GPU rendering for final frames

Unread postby bjoern » Thu Mar 08, 2018 1:03 pm

I know this was discussed before. And from what I understand, isotropix is working on accelerating the viewport via GPU raytracing (refering to last siggraph and the Nvida link). But please hear me out and why this is important and also technically realistic.

Short version:
-The indie/freelance Market is the future and biggest market, I made be wrong. I know for a fact that it is for Maya (60%). Rendering in Clarisse (with CPU) is from the money side simply not realistic for such an individual, or at least not optimal since the rise of GPU rendering (proof in the long version)
- Let the artist make the decision with what he wants to render. If he/she goes GPU, well then they have to optimize the scene for RAM. It's not like this is anything new to us ;) . Not giving Artist GPU because you cannot render everything you want with it is the same as babysitting an adult, hehe

Long version
- Ones https://elara.io/ hits the market the landscape of VFX is gonna experience a tectonic plate shift. Slowly but surly! More Individuals will do there own shops or gang up. On that note, I hear folks always saying GPU's are expensive... Which makes little sense to me. Buying every 1-2 years 6-8 GPU's for your own render server is not expensive. ...you don't always need the top of the line model just pick the generation before the newest one and you are good. CPU rendering for an individual is only realistic when utilizing the cloud. But then you need to keep an eye on your render cost. Which will be long term more costly then rendering on your own little GPU farm. And This is not a guesstimation. I have former students who are in exactly this spot. They did there own thing, pipeline is Maya+Redshift. They never used a cloud so far. GPU is locally cheaper. But doesn't Elera and local GPU server contradict it self? A little. But it mostly will have a big effect because of Nuke I think. Artist need it. Its hard to find talent for fusion if you need to scale up. And clients sometimes request the work to be done in nuke for handoff's. Of course you could go all out and to also Katana + Arnold etc... But I doubt individuals want to invest time into that (mainly katana).

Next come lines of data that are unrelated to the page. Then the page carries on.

Organism: Candida albicans SC5314
Source: Gene Ontology annotations
Aspect: cellular component
Evidence codes: IBA biological aspect of ancestor

Genes annotated directly (3):
- CAALFM_C202630WA (uncharacterized protein): part of, IBA
- CAALFM_C406090CA (uncharacterized protein): part of, IBA
- RRN11 (Rrn11p): part of, IBA

GO term: RNA polymerase I core factor complex
A RNA polymerase I-specific transcription factor complex that is required for the transcription of rDNA by RNA polymerase I. In yeast the complex consists of Rrn6p, Rrn7p, and Rrn11p.
Identifier: GO:0070860
Parent terms: is a RNA polymerase I transcription regulator complex
Organism: Homo sapiens
Source: Human Phenotype Ontology gene annotations

Genes with this phenotype in their diseases (2):
- CR2 (complement C3d receptor 2): immunodeficiency, common variable, 7 (OMIM:614699, 1/1)
- RNF113A (ring finger protein 113A): trichothiodystrophy 5, nonphotosensitive (OMIM:300953, 1/2)

Phenotype: Chronic decreased circulating IgG1 concentration
A lasting decrease of immunoglobulin G1 (IgG1) in the blood.
Identifier: HP:0041068
Synonyms: Chronic decreased IgG1 in blood
Parent terms: is a Decreased circulating IgG1 concentration
# TG(22:1(13Z)/22:0/22:1(13Z))

Organism: Homo sapiens
Source: Harmonizome dataset HMDB Metabolites of Enzymes
Set type: metabolite
Association: protein-metabolite associations by manual literature curation
Measurement: association by literature curation

Genes (34):
APOA1 APOA4 APOA5 APOB APOC3 APOE CD36 CEL CES1 CETP CPT1A CPT1B CPT2 DGAT1 DGAT2 LIPA LIPC LIPE LIPF LIPG LPL MGLL MOGAT1 MOGAT2 MOGAT3
MTTP P4HB PLB1 PNLIP PNLIPRP1 PNLIPRP2 PNPLA3 PNPLA4 SLC27A1

Link: http://www.hmdb.ca/metabolites/HMDB51493
GO term: structural constituent of cytoplasmic lattice
Species: Macaca mulatta
Database: Gene Ontology annotations
Description: The action of a molecule that contributes to the structural integrity of cytoplasmic lattice of the the mammalian ooplasm.
Identifier: GO:0140094
Parent terms: is a structural molecule activity
Aspect: molecular function
Evidence codes: IEA electronic annotation; ISS sequence or structural similarity

Genes annotated directly (3):
- KHDC3L (KH domain containing 3 like, subcortical maternal complex member): enables, ISS
- PADI6 (peptidyl arginine deiminase 6): enables, IEA
- TLE6 (TLE family member 6, subcortical maternal complex member): enables, IEA
Organism: Homo sapiens
Source: ChEA3 tissue library, hematopoietic
Content: genes co-expressed with the factor in samples of this tissue

Co-expressed genes (300):
CYCSP11, AC231657.1, RPSAP37, RP11-108K3.5, RP1-102G20.4, RP11-325E5.4, CENPQ, OR4A1P, SENP8, RHOT1P2, CTD-2545M3.6, RP11-313I2.13, KB-1027C11.4, ENPP7P11, ZMYM6, AZIN2, DAPP1, CYCSP12, TWF1P1, LGALS7, ZNF654, L3MBTL3, CSTF2, RP11-178A10.3, ASB9,
RPS6P7, NKAIN3, RPS26P52, DPRXP4, NREP, RFX8, RP11-36C20.1, HS3ST3B1, WDR72, SLC9A6, ZNF382, TYR, ADA2, SPHAR, KRT18P26, TCF23, MAS1, MOGAT3, SNX18P25, CC2D2B, ZNF708, RP11-219H23.1, NUP188, TTYH1, ICA1L,
ZKSCAN3, HAMP, MRE11, CATSPER2P1, Z97634.3, IQANK1, TMEM130, SHE, KCNJ5, AC024937.6, AIPL1, CCDC62, GLB1L3, SNX18P12, SLC28A2, CDON, NPFFR1, AC073065.3, TFAP4, SOX30, ZNF774, SYNRG, BRCA2, RP11-508N22.6, TMIGD2,
SYNPO2L, SPOP, GNE, SLC1A6, SNHG33, YWHAQP5, ZDHHC8BP, SYNJ2BP, FBXO27, CCDC40, TTC16, CHST6, MANSC1, ZNF684, TSPAN10, ADAM29, ANKRD45, CTC-543D15.1, CHRNB4, HMGB1P8, RAP1GDS1, MAST3, KCTD19, HSD17B13, BLM,
CELA2A, GTF2IRD1, DNAH10OS, TINCR, POPDC1, CPT1C, ONECUT3, PMCHL1, LHFPL5, FLJ42102, CA14, HSD17B7, PLEKHG4B, PRR27, PRELP, PRKN, DRAXIN, ACOXL, LRRC74BNL, PLA2G4C, CENPL, TMPRSS11BNL, RP11-90H3.2, MYH7B, PDE4C,
DENND2A, RP11-231P20.2, ANKEF1, PRSS27, PNOC, CMC4, HAP1, RNF222, ZNF969P, CBY1, C3orf70, CA6, VENTXP4, ZNF233, FAM216B, ODAPH, HCAR1, SLC7A9, GGT6, TMEM78, A1BG, FRMPD1, CFAP74, SRGAP3, ZSCAN4,
RP11-564H18.1, RP1-202I21.3, FFAR2, TRMT13, AC010154.2, RP11-627K11.5, FXYD6P3, AC005042.1, AC006499.9, AC007322.5, AC008622.1, AC008641.1, AC011380.1, AC012363.1, AC016734.1, AC018902.1, AC022210.1, AC026449.1, AC055866.1, AC069499.1, AC073130.2, AC091304.1, AC098784.1, AC104581.1, AC105009.1,
AC126407.1, AL049872.1, AL138751.1, AL158839.1, AL356135.1, AP001888.1, CR759815.1, CR847794.1, CT476828.15, CT476828.7, CT476828.8, CTD-2031P19.4, GU182354.5, GU182358.3, HCG19P, IGHD1-1, IGHD1-14, IGHD1-20, IGHD1-26, IGHD1-7, IGHD1OR15-1A, IGHD1OR15-1B, IGHD2-21, IGHD4-11, IGHD4-17,
IGHD4-23, IGHD4-4, IGHD4OR15-4A, IGHD4OR15-4B, IGHD5-12, IGHD5-18, IGHD5-24, IGHD5-5, IGHD5OR15-5A, IGHD5OR15-5B, IGHD6-13, IGHD6-19, IGHD6-25, IGHD6-6, IGHD7-27, IGHV1OR16-2, IGHVIII-22-2, KRT18P53, NMTRS-TGA3-1, RP1-66C13.2, RP11-145M9.2, RP11-157B13.10, RP11-23E10.5, RP11-324E6.8, RP11-395E19.5,
RP11-432M8.4, RP11-435I10.6, RP11-467N20.8, RP11-552E4.4, RP6-166C19.17, RP6-166C19.18, RP6-166C19.20, RP6-166C19.23, RPL41P5, TRBD1, TRDD1, TRDD2, TRDD3, TSPY16P, USP9YP22, USP9YP24, WI2-1043J20.1, GS1-388B5.8, RP11-529J17.5, AC087651.1, RP11-17E15.1, TSPY21P, IGHVII-62-1, CYP3A137P, CH17-184J24.5,
RP11-483E23.12, RP11-536P16.11, AC087499.8, AC063956.1, AC063956.2, CTD-2057D4.2, AP000351.4, RP11-507A3.1, RP13-177J6.1, RP13-177J6.2, CT47A6, TRAPPC2P9, AC137527.2, GU182354.3, RP1-37N7.7, RP11-105L10.1, AC006335.10, ELOCP13, RP11-153F5.2, RP5-1193P9.2, CTD-2579N5.4, USHBP1, RP11-42I10.3, TSPY18P, TSPY19P,
KRTAP9-11P, RP11-485B17.12, CH17-223I5.7, SULT2A1, RP4-608O15.3, RP11-1236K1.11, DUX4L12, KRTAP5-14P, RP11-790L1.3, AL135842.1, RP11-492L8.1, CTB-147N14.7, RP6-166C19.12, RP6-166C19.13, RP6-166C19.15, RP6-166C19.16, RP6-166C19.19, RP6-166C19.21, STRA6, REXO1L4P, PRAMEF28P, RP11-568A7.1, AL049794.1, RP11-75A5.1, RPS27AP14

Transcription factor: ZNF630 (zinc finger protein 630)
Gene set: PMC7500440 F1
Species: Homo sapiens
Database: Enrichr library PFOCR Pathways 2023
Study: PMC7500440
Set type: genes read from a pathway figure of a published paper
Resource: https://pfocr.wikipathways.org/

Genes (9):
- ARG1 (arginase 1)
- C2 (complement C2)
- CD4 (CD4 molecule)
- COIL (coilin)
- CXCR1 (C-X-C motif chemokine receptor 1)
- CXCR2 (C-X-C motif chemokine receptor 2)
- EGF (epidermal growth factor)
- IRS1 (insulin receptor substrate 1)
- MMP9 (matrix metallopeptidase 9)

- On Optimization... I see games where I'm sometimes not sure anymore if it is rendered or ingame. But I'm 100% sure that if you would take these game assets and set them up in clarisse with some modifications you can definitely render them on the GPU as final frames and they will hold on the big screen. And to be honest, ever since this short, now 3years old (redshift): https://www.youtube.com/watch?v=WWN-z6zjDaw Didn't the argument, "that that you cannot render impressive images on the GPU", received its final knockout!? ;-)
Yes for sure you can max out the GPU Ram and make scenes that will never render. But who cares?? If an artist is not mindful and is dumping assets and textures like a mad man into a scene, then of course it is not gonna render. Again. Who cares!? Let it be up to the artist to optimize his scene :) And let him decide how he approaches his rendering. And if one does not want to optimize his scene, well then go CPU and spend the $$$.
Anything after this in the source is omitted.